> [What is needed]: Repeat exactly the lines from the start of the entries below through the line containing "- CP protein results". Omit the rest.

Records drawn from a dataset
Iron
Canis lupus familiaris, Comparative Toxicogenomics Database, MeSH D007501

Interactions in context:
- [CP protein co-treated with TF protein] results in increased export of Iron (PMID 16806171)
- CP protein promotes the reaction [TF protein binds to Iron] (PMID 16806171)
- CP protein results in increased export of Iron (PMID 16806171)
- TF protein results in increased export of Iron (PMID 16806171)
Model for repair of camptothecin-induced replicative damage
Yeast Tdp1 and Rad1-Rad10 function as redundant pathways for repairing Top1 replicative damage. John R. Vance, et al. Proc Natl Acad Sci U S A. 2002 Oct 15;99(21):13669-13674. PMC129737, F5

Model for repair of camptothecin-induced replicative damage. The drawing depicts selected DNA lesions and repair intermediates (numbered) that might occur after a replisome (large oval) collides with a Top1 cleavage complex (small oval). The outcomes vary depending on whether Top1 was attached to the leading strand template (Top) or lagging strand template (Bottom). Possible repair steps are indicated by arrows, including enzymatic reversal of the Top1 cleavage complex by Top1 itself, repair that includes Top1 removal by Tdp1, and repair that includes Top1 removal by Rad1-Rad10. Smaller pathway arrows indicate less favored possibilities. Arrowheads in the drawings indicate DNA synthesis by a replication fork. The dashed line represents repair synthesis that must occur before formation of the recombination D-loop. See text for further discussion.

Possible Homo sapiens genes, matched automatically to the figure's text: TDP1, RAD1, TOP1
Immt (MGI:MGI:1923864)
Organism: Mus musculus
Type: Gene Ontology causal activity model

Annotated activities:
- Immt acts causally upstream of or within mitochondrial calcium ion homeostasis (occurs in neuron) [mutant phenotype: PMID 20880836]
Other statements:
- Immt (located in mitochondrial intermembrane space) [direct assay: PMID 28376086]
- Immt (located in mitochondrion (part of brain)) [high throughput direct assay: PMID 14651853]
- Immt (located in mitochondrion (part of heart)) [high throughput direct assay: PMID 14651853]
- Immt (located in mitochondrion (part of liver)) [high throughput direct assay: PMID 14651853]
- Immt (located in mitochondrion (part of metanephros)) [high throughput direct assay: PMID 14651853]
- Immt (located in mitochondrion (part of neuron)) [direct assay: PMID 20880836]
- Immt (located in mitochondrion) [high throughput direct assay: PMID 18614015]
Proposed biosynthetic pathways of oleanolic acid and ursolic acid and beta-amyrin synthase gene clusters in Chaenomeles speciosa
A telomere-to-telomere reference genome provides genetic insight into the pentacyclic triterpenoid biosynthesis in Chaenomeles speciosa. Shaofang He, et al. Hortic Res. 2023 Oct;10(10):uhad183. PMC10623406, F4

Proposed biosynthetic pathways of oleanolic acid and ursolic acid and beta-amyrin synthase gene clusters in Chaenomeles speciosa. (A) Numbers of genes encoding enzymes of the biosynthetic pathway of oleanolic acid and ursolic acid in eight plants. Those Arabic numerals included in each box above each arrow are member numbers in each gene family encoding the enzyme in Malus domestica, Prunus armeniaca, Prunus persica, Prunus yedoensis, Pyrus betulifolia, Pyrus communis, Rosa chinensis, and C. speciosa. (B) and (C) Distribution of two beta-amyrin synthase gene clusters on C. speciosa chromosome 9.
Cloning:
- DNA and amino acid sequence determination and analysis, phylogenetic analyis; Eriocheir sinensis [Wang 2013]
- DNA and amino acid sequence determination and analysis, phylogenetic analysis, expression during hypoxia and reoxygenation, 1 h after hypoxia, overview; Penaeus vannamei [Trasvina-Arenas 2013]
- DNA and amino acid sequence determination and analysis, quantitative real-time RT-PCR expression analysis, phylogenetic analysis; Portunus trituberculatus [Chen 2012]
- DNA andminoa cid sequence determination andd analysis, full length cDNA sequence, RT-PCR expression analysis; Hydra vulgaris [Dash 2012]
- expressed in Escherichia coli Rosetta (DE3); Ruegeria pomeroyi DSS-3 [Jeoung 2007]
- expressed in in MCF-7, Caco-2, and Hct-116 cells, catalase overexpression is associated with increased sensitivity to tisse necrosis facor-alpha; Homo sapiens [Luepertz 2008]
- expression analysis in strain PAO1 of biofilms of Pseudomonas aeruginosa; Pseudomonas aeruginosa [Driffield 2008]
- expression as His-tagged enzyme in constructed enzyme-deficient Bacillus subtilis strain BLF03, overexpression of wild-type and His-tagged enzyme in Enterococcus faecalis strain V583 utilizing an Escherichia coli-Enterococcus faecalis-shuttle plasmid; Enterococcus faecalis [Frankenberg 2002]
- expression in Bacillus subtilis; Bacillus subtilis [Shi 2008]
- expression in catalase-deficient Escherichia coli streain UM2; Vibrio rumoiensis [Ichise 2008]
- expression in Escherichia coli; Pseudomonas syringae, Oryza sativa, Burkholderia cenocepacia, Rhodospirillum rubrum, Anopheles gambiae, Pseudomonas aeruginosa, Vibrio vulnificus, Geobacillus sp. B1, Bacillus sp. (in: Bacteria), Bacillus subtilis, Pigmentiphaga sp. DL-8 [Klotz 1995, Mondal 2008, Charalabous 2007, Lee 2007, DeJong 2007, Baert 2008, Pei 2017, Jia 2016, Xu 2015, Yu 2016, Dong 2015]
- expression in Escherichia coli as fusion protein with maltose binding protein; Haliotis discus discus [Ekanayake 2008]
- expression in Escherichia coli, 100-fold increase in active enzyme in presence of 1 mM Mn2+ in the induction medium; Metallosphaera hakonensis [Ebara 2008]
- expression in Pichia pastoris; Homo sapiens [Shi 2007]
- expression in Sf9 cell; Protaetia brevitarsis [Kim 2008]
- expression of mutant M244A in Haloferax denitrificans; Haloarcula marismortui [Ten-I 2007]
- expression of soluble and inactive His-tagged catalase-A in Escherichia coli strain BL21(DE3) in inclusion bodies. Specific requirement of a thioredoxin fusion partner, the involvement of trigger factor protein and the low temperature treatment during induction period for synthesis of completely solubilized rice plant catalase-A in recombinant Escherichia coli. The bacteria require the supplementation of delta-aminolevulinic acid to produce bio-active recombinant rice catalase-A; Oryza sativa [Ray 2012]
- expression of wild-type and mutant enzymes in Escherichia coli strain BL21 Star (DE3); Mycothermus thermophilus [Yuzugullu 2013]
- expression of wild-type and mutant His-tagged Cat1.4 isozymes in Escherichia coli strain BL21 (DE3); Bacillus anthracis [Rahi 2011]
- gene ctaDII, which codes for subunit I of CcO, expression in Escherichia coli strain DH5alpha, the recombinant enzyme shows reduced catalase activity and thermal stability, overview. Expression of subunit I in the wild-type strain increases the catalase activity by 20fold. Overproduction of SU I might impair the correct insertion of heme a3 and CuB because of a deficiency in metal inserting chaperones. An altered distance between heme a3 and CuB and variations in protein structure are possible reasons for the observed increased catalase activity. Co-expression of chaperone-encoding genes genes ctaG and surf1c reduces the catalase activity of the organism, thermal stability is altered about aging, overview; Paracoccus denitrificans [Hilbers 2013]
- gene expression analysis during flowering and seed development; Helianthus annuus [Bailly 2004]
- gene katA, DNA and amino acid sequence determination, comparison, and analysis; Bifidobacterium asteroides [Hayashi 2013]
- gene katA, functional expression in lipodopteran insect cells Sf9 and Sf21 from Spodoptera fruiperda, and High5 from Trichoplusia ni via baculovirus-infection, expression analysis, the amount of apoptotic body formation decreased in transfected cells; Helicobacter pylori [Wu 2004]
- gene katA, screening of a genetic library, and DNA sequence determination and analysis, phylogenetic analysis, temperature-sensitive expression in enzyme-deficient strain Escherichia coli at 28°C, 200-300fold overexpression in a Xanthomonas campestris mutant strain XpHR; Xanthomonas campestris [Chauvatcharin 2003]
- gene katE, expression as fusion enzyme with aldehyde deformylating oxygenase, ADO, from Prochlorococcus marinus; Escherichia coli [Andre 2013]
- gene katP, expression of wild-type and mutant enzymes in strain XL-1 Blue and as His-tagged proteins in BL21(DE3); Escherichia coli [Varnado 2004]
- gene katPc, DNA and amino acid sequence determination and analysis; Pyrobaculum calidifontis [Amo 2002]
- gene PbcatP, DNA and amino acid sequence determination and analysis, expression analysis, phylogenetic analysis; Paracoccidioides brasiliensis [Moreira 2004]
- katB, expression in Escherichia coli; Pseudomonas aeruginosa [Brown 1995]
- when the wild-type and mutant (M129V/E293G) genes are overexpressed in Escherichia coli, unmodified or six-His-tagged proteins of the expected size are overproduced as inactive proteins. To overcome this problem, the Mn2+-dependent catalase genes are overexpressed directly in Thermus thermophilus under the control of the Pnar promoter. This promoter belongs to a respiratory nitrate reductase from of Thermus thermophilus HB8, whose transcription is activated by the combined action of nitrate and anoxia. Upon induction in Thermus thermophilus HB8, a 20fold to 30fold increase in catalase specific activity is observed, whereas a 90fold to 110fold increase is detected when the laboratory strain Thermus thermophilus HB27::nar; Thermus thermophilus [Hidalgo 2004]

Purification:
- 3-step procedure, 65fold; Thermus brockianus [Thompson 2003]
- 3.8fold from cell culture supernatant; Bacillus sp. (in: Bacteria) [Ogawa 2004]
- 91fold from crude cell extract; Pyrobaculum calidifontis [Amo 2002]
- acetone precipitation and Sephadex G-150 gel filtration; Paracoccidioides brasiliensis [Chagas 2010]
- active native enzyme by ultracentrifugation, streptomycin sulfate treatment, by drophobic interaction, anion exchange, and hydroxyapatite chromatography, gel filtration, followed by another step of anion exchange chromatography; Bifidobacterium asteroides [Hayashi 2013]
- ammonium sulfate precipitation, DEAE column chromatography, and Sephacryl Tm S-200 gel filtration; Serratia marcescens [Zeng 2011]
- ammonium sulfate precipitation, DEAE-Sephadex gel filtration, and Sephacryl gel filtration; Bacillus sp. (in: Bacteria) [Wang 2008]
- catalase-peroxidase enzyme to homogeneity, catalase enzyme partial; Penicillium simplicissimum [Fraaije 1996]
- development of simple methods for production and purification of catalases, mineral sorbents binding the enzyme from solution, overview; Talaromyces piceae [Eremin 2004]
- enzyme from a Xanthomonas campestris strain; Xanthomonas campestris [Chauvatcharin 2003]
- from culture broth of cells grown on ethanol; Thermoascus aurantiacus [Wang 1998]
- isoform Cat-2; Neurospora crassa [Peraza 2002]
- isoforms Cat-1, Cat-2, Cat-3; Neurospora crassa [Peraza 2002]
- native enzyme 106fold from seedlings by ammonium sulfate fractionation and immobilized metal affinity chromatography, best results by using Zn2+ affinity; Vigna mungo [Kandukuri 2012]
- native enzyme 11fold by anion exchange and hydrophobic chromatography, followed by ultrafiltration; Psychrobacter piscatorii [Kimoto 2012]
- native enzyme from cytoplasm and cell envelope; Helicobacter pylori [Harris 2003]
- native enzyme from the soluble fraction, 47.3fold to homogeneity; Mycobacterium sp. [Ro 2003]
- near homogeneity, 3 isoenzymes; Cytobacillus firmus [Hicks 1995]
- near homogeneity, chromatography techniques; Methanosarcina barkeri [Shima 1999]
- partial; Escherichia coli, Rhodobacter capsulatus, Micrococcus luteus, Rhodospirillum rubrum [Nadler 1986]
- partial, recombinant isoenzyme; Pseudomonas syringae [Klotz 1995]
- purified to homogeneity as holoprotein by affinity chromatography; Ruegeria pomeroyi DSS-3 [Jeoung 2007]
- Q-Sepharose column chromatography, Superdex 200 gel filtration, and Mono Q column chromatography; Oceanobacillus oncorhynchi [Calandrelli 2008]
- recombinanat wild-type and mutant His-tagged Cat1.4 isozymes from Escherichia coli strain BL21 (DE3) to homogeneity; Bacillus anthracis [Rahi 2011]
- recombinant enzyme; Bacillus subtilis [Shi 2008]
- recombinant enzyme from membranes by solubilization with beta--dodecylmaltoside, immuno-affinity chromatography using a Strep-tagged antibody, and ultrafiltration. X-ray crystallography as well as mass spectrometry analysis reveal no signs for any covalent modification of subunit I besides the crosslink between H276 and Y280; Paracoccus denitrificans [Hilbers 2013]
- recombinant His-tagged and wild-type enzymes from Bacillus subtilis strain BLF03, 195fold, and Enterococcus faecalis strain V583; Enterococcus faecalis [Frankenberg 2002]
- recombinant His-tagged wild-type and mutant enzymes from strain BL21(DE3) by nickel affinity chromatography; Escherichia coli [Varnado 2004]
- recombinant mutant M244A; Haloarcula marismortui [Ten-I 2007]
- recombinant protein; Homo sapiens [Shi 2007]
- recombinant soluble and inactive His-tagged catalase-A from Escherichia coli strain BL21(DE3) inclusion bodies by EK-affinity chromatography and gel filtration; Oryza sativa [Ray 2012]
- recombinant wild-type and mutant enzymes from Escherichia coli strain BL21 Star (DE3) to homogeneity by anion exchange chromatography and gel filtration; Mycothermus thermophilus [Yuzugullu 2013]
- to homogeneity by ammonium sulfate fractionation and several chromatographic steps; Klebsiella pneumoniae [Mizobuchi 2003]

> [Expected answer]:
Iron
Canis lupus familiaris, Comparative Toxicogenomics Database, MeSH D007501

Interactions in context:
- [CP protein co-treated with TF protein] results in increased export of Iron (PMID 16806171)
- CP protein promotes the reaction [TF protein binds to Iron] (PMID 16806171)
- CP protein results in increased export of Iron (PMID 16806171)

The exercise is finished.